Supplied records:
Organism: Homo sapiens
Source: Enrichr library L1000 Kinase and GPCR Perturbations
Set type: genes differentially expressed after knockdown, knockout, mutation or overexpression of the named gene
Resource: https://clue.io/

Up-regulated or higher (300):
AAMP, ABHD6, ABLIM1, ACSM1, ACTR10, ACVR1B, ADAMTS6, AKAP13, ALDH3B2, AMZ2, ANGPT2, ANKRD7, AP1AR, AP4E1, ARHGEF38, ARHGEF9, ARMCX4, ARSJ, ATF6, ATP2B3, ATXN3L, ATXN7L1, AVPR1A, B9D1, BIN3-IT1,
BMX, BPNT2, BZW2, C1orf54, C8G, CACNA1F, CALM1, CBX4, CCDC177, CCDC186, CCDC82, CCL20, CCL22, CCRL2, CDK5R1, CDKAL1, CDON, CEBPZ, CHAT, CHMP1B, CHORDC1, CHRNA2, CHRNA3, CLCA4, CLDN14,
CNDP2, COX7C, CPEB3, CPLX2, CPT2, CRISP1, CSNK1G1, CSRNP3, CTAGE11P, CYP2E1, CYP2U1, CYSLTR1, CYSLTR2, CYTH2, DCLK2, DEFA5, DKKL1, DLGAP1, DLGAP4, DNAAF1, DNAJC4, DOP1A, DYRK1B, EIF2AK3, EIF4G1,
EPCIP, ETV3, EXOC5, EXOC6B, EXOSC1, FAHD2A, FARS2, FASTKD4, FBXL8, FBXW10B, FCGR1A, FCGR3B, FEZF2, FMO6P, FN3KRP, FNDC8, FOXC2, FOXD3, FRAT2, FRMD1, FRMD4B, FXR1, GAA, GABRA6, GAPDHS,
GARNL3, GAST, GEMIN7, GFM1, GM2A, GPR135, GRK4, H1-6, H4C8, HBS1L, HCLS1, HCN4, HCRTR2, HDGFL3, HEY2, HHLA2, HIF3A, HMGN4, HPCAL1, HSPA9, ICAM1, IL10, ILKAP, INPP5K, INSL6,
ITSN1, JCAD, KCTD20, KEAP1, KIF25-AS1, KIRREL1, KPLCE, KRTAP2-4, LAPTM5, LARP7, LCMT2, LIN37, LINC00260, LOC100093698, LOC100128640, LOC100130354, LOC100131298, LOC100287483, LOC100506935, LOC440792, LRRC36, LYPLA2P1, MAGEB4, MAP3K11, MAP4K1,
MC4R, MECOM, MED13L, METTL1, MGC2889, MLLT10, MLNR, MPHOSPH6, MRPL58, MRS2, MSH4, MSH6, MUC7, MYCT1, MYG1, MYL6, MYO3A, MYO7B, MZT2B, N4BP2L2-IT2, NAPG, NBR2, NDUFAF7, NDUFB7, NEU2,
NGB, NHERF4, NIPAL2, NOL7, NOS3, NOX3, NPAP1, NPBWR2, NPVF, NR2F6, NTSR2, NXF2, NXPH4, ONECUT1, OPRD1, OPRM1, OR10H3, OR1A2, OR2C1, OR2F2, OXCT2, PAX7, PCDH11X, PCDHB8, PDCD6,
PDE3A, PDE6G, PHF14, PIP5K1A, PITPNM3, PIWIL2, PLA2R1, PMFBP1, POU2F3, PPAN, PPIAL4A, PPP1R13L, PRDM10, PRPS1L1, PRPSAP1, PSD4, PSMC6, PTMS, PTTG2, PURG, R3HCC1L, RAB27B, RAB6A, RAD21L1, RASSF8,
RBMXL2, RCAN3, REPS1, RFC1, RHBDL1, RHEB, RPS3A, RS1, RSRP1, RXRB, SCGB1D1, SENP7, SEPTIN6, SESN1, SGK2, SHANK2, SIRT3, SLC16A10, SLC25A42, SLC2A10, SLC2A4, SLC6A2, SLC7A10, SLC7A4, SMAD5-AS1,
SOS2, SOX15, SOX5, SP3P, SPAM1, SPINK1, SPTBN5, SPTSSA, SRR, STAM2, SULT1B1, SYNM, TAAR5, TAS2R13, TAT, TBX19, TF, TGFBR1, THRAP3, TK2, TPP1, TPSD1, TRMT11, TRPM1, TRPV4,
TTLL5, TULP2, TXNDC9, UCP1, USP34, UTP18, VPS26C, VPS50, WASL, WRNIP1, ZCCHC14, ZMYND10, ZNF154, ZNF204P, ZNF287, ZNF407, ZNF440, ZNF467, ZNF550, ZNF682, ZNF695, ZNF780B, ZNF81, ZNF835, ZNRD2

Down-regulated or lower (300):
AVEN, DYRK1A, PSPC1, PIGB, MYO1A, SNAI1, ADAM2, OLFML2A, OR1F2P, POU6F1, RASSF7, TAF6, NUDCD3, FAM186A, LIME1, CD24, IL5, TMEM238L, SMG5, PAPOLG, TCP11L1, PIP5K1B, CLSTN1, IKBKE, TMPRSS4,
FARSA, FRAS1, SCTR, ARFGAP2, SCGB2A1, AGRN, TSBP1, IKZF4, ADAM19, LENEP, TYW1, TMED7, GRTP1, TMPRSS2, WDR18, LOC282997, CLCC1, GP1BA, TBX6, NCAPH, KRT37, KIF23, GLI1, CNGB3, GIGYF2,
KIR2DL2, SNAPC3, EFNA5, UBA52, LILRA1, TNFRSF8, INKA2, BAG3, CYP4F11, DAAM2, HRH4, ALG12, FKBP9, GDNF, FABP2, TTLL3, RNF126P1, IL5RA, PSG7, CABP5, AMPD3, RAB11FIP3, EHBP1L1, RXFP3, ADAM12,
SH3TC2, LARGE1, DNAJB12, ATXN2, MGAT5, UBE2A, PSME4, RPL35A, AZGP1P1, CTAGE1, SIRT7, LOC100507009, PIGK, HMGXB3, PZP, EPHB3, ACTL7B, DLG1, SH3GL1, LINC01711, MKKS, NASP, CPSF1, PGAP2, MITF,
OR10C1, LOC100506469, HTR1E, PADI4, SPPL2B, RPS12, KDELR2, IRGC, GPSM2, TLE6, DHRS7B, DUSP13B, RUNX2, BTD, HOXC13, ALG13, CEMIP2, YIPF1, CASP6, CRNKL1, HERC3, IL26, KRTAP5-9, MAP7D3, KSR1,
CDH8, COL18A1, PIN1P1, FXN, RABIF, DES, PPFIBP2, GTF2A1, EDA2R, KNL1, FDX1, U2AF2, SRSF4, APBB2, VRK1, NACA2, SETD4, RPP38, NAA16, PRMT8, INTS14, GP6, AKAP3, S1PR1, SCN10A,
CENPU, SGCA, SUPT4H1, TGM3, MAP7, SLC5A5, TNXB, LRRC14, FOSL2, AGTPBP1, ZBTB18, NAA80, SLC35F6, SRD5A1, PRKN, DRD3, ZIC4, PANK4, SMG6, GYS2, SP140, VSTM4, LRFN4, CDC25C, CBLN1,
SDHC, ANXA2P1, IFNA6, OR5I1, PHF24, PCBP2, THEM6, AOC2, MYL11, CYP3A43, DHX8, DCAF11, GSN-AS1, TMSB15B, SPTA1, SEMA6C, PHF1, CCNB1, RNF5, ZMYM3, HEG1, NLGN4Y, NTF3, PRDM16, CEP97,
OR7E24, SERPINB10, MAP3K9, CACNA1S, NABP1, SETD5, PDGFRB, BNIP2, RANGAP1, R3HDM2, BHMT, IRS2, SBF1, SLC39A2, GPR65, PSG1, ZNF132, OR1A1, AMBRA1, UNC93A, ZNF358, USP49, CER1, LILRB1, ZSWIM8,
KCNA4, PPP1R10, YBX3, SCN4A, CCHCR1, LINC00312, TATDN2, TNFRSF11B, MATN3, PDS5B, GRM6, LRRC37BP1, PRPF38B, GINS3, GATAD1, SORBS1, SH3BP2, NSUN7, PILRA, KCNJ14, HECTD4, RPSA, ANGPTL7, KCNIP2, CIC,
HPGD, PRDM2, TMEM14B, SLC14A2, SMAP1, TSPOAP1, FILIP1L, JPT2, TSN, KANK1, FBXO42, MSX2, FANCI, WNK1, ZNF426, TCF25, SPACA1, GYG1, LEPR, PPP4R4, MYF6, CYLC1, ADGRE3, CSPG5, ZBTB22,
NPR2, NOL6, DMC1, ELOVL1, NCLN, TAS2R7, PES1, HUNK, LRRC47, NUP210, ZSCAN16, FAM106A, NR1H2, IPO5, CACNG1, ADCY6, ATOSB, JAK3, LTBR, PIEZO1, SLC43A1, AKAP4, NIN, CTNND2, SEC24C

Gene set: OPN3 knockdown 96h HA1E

What is required:
Whichever lines of the records above hold the word "regulated" should all be copied out.

Reply:
Up-regulated or higher (300):
Down-regulated or lower (300):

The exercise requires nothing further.